Temtamy preaxial brachydactyly syndrome
Homo sapiens, Orphanet rare diseases and associated genes

A rare, genetic, syndromic dysostosis characterized by bilateral, symmetrical, preaxial brachydactyly associated with hyperphalangy, motor developmental delay and intellectual disability, growth retardation, sensorineural hearing loss, dental abnormalities (incuding misalignment of teeth, talon cusps, microdontia), and facial dysmorphism that includes plagiocephaly, round face, hypertelorism, malar hypoplasia, malformed ears, microstomia and micro/retrognathia.

Identifier: ORPHA:363417
Parent terms: is a Congenital disorder of glycosylation-related bone disorder; is a Congenital disorder of glycosylation with deafness as a major feature; is a Dysostosis with brachydactyly with extraskeletal manifestations; is a Malformation syndrome with odontal and/or periodontal component; is a Disorder of O-xylosylglycan synthesis; is a Congenital disorder of glycosylation with neurological involvement; is a Rare syndromic intellectual disability without multiple congenital anomalies/dysmorphic syndrome

Associated genes (1):
- CHSY1 (chondroitin sulfate synthase 1): disease-causing germline mutation(s) (loss of function), PMID:21129728
Organism: Homo sapiens
Source: Orphanet rare diseases and associated genes

Associated genes (2):
- TGM5 (transglutaminase 5): disease-causing germline mutation(s), PMID:9767297
- CSTA (cystatin A): disease-causing germline mutation(s), PMID:26684698

Disease: Acral peeling skin syndrome
A rare peeling skin syndrome characterized by superficial peeling of the skin predominantly affecting the dorsa of the hands and feet.
Identifier: ORPHA:263534
Parent terms: is a Peeling skin syndrome
G47012YE
Homo sapiens, Enrichr library GlyGen Glycosylated Proteins 2022

Set type: proteins carrying a glycan
Resource: https://www.glygen.org/

Genes (92):
LDLR HPX LTF THBS3 PLG IFNG BGN CHRDL2 CD59 SORT1 GLG1 LAMP2 F10 LNPEP LAMP1 EPO PIGR GLA ORM2 FMOD SLC29A1 APOD GPNMB ORM1 MPZ
LAMC1 PRELP COL6A1 PTGDS ITGA6 BTN1A1 NECTIN1 ITGAL TTYH3 CLU CNN3 CTSC UGGT2 ANPEP ST3GAL1 IGF2R VWF ALCAM CTSD LRP1 CTPS1 FN1 CSN1S1 CLCA2 CPD
REN FUCA2 AZGP1 SCARB2 LPL BPNT2 ART3 LTBP1 PCSK2 FOLR1 SPARC PSAP KNG1 CD44 THBS1 ALPI GOLM2 PRKAA2 ENTPD2 LAMA5 ITGB1 TNC OSTM1 EPCAM CD276
TM9SF3 GGT1 ICAM3 SLC44A2 UMOD ADAM15 PODXL HP TFRC KRT18 GPR107 DSG2 PIP PTK7 PTPRC NAGLU B4GALT3
Organism: Homo sapiens
Source: Enrichr library Rummagene signatures
Set type: gene sets mined from supplementary tables of open-access papers
Resource: https://rummagene.com/

Labelled up (281):
ABCC3, ABCC4, ABCG8, ABHD3, ACE, ACKR4, ADAM8, ADGRL3, ADM2, AGTR1, AGTR2, AMH, AMPD3, ANO5, APOA1, ARF3, ARMC2, ARMC3, BACH1, BAG2, BCL3, BMPER, BRSK2, BTAF1, C1QA,
C1S, CALD1, CASD1, CASP2, CATIP, CAVIN2, CCL19, CCN2, CCND2, CD22, CD226, CD247, CD300LB, CELF3, CEP55, CERKL, CFAP221, CFAP251, CFTR, CGNL1, CHPF2, CILK1, CLSTN3, CMC1, CMKLR2,
CPAP, CPT1A, CPXM1, CRHBP, CROCC, CRYL1, CSPP1, CXCL12, CXCR4, DAW1, DCLK3, DIP2C, DLEC1, DNAAF2, DNAAF4, DNAI3, DNAI4, DNHD1, DOCK2, DRC1, DRC5, DRP2, DTD2, DZIP1, E2F7,
EDN2, EDN3, EEF1A1, EEF1A1P5, EFHC1, EFHC2, ELN, EMB, ENO4, ENPP2, ERBB3, ERBB4, ESM1, EVA1A, EYA2, F13A1, FABP7, FAT2, FAT3, FGFR3, FGL1, FIBIN, FKBP5, FLOT2, FN1,
FOLH1, FOLH1B, FOXL2, FOXN3, FOXO3, FYB1, G6PC1, G6PD, GAB3, GAS2, GGH, GJB1, GPA33, GRAP, GRAPL, GRIA1, GRIA3, GRID2, GRIK5, GSKIP, HCN4, HDAC7, HEG1, HFM1, HSF5,
HSPA9, HTR1B, HYDIN, ID4, IGF2, IGFBP5, IL1R1, INHA, INHBB, IRS2, ITPKB, JAG1, KCNA1, KCNIP3, KCNJ2, KCNN2, KCNS1, KIF17, KIF1A, KIF1B, KIF27, KIF5C, KLF3, LAT2, LDLR,
LFNG, LGMN, LIFR, LMO3, LRFN2, LRP1B, LTBP3, MAFB, MAFG, MAGI3, MALT1, MAP3K20, MARCO, MDGA1, MEIOB, MERTK, MMP14, MMP25, MMP9, MORN4, MPND, MPRIP, MRC1, MRPL28, MSH2,
MXRA8, MYO1G, NAAA, NACA, NAT8, NAT8B, NECTIN2, NEK5, NGB, NLRC3, NMT1, NPHS1, NPR2, NRP2, NSMF, NSUN5, NSUN5P2, NTF4, NUPR1, OGFR, OPRM1, OTOGL, OVCH2, PADI2, PAQR4,
PARD3B, PCBP4, PCDH7, PDK2, PIM1, PKDCC, PLCZ1, PLD3, PLEC, PLEK2, PLVAP, POSTN, PPP1CB, PRR33, PTAFR, PTPRE, PYGM, RAP1B, RAP1BL, RDH12, REC8, RGCC, RHEB, RHOG, RHOU,
RNF32, RSPH1, RUNX2, RUNX3, RYK, SALL3, SERPINF1, SGCZ, SGK1, SH2B2, SLC43A2, SMOC1, SNED1, SOAT1, SOCS3, SOX9, SPAG1, SPAG6, SPEF2, STC2, STMN1, STOM, STPG1, STX19, SUMO3,
SYCE1, SYCP3, SYT12, SYT7, TBPL2, TBX1, TCFL5, TEKT1, TENM3, TF, TFEC, TGFB3, TGM2, TNNT2, TOX2, TRIO, TTLL6, TTLL7, TUB, TULP3, UCP2, VASN, VGLL4, VWA1, VWA7,
WASF3, WHRN, ZBBX, ZBED4, ZEB2, ZFP2

Gene set: PMC10127409-40850 2022 155 MOESM2 ESM.xlsx-Table S13-Table S13 The Expression Of Up-Regulated For DEGs For EI Vs F During Sex Change
Study: PMC10127409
- - -
Your assignment: Repeat, word for word, the lines above between the line holding "Source: Orphanet rare" and the line holding "LDLR HPX LTF", inclusive; omit everything else.

Written answer:
Source: Orphanet rare diseases and associated genes

Associated genes (2):
- TGM5 (transglutaminase 5): disease-causing germline mutation(s), PMID:9767297
- CSTA (cystatin A): disease-causing germline mutation(s), PMID:26684698

Disease: Acral peeling skin syndrome
A rare peeling skin syndrome characterized by superficial peeling of the skin predominantly affecting the dorsa of the hands and feet.
Identifier: ORPHA:263534
Parent terms: is a Peeling skin syndrome
G47012YE
Homo sapiens, Enrichr library GlyGen Glycosylated Proteins 2022

Set type: proteins carrying a glycan
Resource: https://www.glygen.org/

Genes (92):
LDLR HPX LTF THBS3 PLG IFNG BGN CHRDL2 CD59 SORT1 GLG1 LAMP2 F10 LNPEP LAMP1 EPO PIGR GLA ORM2 FMOD SLC29A1 APOD GPNMB ORM1 MPZ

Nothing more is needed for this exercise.